* _Dataset items_:
+ + + + +
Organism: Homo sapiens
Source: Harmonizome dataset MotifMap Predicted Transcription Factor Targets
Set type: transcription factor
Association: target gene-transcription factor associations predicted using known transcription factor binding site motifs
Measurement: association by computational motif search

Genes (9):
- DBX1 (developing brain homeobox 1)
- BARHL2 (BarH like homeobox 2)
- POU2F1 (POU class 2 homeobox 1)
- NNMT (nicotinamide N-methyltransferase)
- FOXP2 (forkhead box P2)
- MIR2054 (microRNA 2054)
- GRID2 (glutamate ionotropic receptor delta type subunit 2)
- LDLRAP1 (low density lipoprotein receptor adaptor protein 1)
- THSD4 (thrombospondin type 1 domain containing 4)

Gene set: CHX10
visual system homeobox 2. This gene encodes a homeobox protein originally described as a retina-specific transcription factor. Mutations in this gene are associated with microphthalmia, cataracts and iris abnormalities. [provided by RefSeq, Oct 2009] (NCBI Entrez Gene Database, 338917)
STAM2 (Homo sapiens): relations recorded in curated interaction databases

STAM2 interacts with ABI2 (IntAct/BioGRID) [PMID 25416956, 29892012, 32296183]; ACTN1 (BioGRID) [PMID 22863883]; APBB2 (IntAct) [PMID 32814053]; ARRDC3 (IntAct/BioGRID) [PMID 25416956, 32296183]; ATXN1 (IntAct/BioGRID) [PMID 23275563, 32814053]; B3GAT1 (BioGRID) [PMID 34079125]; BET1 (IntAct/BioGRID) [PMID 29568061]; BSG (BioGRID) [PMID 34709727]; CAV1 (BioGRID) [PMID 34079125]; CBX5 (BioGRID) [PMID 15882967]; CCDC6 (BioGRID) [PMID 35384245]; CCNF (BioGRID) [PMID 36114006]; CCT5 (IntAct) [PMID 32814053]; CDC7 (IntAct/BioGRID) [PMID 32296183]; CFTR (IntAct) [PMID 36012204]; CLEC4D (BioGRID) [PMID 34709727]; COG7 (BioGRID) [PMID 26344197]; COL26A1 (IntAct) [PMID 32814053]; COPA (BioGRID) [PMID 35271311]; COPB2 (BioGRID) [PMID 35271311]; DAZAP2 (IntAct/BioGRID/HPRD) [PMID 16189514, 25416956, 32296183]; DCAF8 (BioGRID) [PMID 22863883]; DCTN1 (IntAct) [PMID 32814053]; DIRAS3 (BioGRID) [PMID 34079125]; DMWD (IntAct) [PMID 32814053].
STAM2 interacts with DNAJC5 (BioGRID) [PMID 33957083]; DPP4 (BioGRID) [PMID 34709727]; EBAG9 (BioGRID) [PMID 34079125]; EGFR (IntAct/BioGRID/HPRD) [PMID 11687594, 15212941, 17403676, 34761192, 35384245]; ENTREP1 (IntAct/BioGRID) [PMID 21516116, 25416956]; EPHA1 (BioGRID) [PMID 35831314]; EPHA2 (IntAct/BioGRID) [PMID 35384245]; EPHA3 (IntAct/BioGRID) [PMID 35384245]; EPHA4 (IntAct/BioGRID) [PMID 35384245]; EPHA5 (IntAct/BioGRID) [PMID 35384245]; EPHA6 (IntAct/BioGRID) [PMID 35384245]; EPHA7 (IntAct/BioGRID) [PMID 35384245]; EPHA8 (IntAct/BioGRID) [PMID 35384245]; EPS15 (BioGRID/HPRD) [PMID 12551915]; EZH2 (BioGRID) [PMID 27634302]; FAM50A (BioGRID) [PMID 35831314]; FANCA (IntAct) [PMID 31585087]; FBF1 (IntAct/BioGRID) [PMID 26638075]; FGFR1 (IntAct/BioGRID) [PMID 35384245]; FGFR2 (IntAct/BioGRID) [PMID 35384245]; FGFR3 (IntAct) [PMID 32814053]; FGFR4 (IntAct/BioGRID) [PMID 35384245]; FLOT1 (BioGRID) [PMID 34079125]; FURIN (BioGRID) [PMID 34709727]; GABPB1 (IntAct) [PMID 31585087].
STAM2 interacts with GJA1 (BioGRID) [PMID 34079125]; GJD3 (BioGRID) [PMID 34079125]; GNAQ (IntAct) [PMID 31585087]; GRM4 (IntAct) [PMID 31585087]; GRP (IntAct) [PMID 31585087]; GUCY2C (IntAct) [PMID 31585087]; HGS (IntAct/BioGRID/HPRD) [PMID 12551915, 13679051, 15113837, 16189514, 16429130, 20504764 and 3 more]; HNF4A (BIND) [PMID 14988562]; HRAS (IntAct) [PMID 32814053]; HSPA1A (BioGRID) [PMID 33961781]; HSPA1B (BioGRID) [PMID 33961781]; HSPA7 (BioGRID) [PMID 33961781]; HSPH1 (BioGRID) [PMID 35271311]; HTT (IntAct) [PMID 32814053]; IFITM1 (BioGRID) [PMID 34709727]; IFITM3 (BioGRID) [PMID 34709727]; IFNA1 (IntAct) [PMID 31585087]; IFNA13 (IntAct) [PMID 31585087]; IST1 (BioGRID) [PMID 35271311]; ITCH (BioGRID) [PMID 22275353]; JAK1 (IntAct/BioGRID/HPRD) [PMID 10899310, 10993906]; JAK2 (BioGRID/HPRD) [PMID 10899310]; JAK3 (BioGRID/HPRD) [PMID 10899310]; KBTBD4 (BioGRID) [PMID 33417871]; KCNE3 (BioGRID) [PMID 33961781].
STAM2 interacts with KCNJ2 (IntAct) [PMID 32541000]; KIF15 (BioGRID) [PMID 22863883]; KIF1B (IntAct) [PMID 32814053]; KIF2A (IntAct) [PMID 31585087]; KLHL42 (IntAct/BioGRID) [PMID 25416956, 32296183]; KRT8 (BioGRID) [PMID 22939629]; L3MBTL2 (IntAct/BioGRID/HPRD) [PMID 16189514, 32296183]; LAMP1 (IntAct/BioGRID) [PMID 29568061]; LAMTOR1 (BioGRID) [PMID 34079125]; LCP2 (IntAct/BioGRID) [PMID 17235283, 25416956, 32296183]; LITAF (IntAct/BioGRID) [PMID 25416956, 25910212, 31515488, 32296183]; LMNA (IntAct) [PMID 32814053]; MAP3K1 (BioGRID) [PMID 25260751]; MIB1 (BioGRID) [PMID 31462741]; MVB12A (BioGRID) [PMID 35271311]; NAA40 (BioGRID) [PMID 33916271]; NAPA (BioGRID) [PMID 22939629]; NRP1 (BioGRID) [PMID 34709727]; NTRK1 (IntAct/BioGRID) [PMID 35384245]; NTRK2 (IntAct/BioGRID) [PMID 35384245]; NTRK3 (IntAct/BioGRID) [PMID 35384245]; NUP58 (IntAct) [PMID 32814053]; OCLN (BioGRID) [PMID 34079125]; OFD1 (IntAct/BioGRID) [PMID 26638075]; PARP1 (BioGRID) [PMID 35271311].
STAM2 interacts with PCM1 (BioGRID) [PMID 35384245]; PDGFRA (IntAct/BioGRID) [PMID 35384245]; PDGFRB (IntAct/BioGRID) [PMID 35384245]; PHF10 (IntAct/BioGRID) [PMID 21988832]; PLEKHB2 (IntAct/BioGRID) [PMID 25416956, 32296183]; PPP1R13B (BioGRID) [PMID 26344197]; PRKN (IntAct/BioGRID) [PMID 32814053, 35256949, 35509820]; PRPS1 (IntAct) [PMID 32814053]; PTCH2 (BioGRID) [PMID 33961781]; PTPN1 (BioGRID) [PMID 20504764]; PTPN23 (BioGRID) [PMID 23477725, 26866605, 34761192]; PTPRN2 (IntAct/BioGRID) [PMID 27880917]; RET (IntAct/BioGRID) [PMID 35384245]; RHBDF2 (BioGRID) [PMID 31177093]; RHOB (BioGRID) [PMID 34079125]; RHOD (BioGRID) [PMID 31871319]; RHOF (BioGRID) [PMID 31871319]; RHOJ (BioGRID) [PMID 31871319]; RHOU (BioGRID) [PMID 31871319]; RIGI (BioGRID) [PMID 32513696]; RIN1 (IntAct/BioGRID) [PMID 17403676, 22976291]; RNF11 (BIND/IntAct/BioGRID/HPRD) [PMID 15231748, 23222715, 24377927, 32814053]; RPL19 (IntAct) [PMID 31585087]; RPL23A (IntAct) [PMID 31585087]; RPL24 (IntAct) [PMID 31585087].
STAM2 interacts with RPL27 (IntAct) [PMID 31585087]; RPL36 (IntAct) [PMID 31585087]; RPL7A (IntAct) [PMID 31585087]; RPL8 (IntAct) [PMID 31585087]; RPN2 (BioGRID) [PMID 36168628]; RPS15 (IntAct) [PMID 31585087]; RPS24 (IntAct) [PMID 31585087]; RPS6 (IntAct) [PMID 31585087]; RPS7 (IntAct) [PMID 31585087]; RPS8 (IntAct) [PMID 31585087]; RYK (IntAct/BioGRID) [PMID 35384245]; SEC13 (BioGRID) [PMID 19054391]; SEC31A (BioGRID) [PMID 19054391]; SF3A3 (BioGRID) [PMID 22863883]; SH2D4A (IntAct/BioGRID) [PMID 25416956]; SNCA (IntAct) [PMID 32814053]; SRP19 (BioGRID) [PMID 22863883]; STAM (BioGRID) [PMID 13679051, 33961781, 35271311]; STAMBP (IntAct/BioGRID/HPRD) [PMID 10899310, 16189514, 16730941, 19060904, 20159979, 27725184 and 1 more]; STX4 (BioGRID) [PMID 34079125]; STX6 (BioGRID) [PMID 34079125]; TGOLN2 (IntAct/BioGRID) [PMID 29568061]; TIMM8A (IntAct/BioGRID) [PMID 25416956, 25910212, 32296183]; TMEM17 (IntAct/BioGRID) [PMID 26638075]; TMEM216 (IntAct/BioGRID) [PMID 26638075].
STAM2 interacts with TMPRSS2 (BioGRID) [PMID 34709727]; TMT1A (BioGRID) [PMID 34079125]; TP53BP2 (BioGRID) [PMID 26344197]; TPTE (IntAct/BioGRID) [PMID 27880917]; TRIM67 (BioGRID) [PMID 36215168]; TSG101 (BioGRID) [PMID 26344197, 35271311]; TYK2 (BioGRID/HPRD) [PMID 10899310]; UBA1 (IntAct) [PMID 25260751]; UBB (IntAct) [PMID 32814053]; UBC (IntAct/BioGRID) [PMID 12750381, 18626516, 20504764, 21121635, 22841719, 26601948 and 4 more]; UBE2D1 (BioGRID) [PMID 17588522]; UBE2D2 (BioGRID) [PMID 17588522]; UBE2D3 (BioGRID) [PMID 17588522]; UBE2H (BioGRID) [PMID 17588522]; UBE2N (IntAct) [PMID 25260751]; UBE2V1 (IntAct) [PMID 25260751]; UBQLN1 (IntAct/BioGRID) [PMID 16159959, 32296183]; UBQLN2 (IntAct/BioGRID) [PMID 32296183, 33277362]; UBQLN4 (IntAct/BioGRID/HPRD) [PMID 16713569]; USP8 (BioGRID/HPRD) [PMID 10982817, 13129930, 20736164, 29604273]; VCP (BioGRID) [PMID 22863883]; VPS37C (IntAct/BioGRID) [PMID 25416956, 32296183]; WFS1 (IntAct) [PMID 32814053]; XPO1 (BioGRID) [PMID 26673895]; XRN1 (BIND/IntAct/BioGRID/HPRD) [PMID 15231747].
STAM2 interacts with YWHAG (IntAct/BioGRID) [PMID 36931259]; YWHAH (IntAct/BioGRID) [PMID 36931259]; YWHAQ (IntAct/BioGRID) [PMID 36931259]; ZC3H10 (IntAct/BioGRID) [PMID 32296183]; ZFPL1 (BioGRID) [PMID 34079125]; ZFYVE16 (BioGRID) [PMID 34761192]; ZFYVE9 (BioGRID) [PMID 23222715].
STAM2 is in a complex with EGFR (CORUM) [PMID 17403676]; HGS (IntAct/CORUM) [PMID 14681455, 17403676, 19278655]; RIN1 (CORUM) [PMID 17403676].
+ + + + +
Looking back over the data above, restate word for word the lines that begin at the line with "STAM2 interacts with ABI2" and end at the line with "STAM2 interacts with DNAJC5", inclusive.

STAM2 interacts with ABI2 (IntAct/BioGRID) [PMID 25416956, 29892012, 32296183]; ACTN1 (BioGRID) [PMID 22863883]; APBB2 (IntAct) [PMID 32814053]; ARRDC3 (IntAct/BioGRID) [PMID 25416956, 32296183]; ATXN1 (IntAct/BioGRID) [PMID 23275563, 32814053]; B3GAT1 (BioGRID) [PMID 34079125]; BET1 (IntAct/BioGRID) [PMID 29568061]; BSG (BioGRID) [PMID 34709727]; CAV1 (BioGRID) [PMID 34079125]; CBX5 (BioGRID) [PMID 15882967]; CCDC6 (BioGRID) [PMID 35384245]; CCNF (BioGRID) [PMID 36114006]; CCT5 (IntAct) [PMID 32814053]; CDC7 (IntAct/BioGRID) [PMID 32296183]; CFTR (IntAct) [PMID 36012204]; CLEC4D (BioGRID) [PMID 34709727]; COG7 (BioGRID) [PMID 26344197]; COL26A1 (IntAct) [PMID 32814053]; COPA (BioGRID) [PMID 35271311]; COPB2 (BioGRID) [PMID 35271311]; DAZAP2 (IntAct/BioGRID/HPRD) [PMID 16189514, 25416956, 32296183]; DCAF8 (BioGRID) [PMID 22863883]; DCTN1 (IntAct) [PMID 32814053]; DIRAS3 (BioGRID) [PMID 34079125]; DMWD (IntAct) [PMID 32814053].
STAM2 interacts with DNAJC5 (BioGRID) [PMID 33957083]; DPP4 (BioGRID) [PMID 34709727]; EBAG9 (BioGRID) [PMID 34079125]; EGFR (IntAct/BioGRID/HPRD) [PMID 11687594, 15212941, 17403676, 34761192, 35384245]; ENTREP1 (IntAct/BioGRID) [PMID 21516116, 25416956]; EPHA1 (BioGRID) [PMID 35831314]; EPHA2 (IntAct/BioGRID) [PMID 35384245]; EPHA3 (IntAct/BioGRID) [PMID 35384245]; EPHA4 (IntAct/BioGRID) [PMID 35384245]; EPHA5 (IntAct/BioGRID) [PMID 35384245]; EPHA6 (IntAct/BioGRID) [PMID 35384245]; EPHA7 (IntAct/BioGRID) [PMID 35384245]; EPHA8 (IntAct/BioGRID) [PMID 35384245]; EPS15 (BioGRID/HPRD) [PMID 12551915]; EZH2 (BioGRID) [PMID 27634302]; FAM50A (BioGRID) [PMID 35831314]; FANCA (IntAct) [PMID 31585087]; FBF1 (IntAct/BioGRID) [PMID 26638075]; FGFR1 (IntAct/BioGRID) [PMID 35384245]; FGFR2 (IntAct/BioGRID) [PMID 35384245]; FGFR3 (IntAct) [PMID 32814053]; FGFR4 (IntAct/BioGRID) [PMID 35384245]; FLOT1 (BioGRID) [PMID 34079125]; FURIN (BioGRID) [PMID 34709727]; GABPB1 (IntAct) [PMID 31585087].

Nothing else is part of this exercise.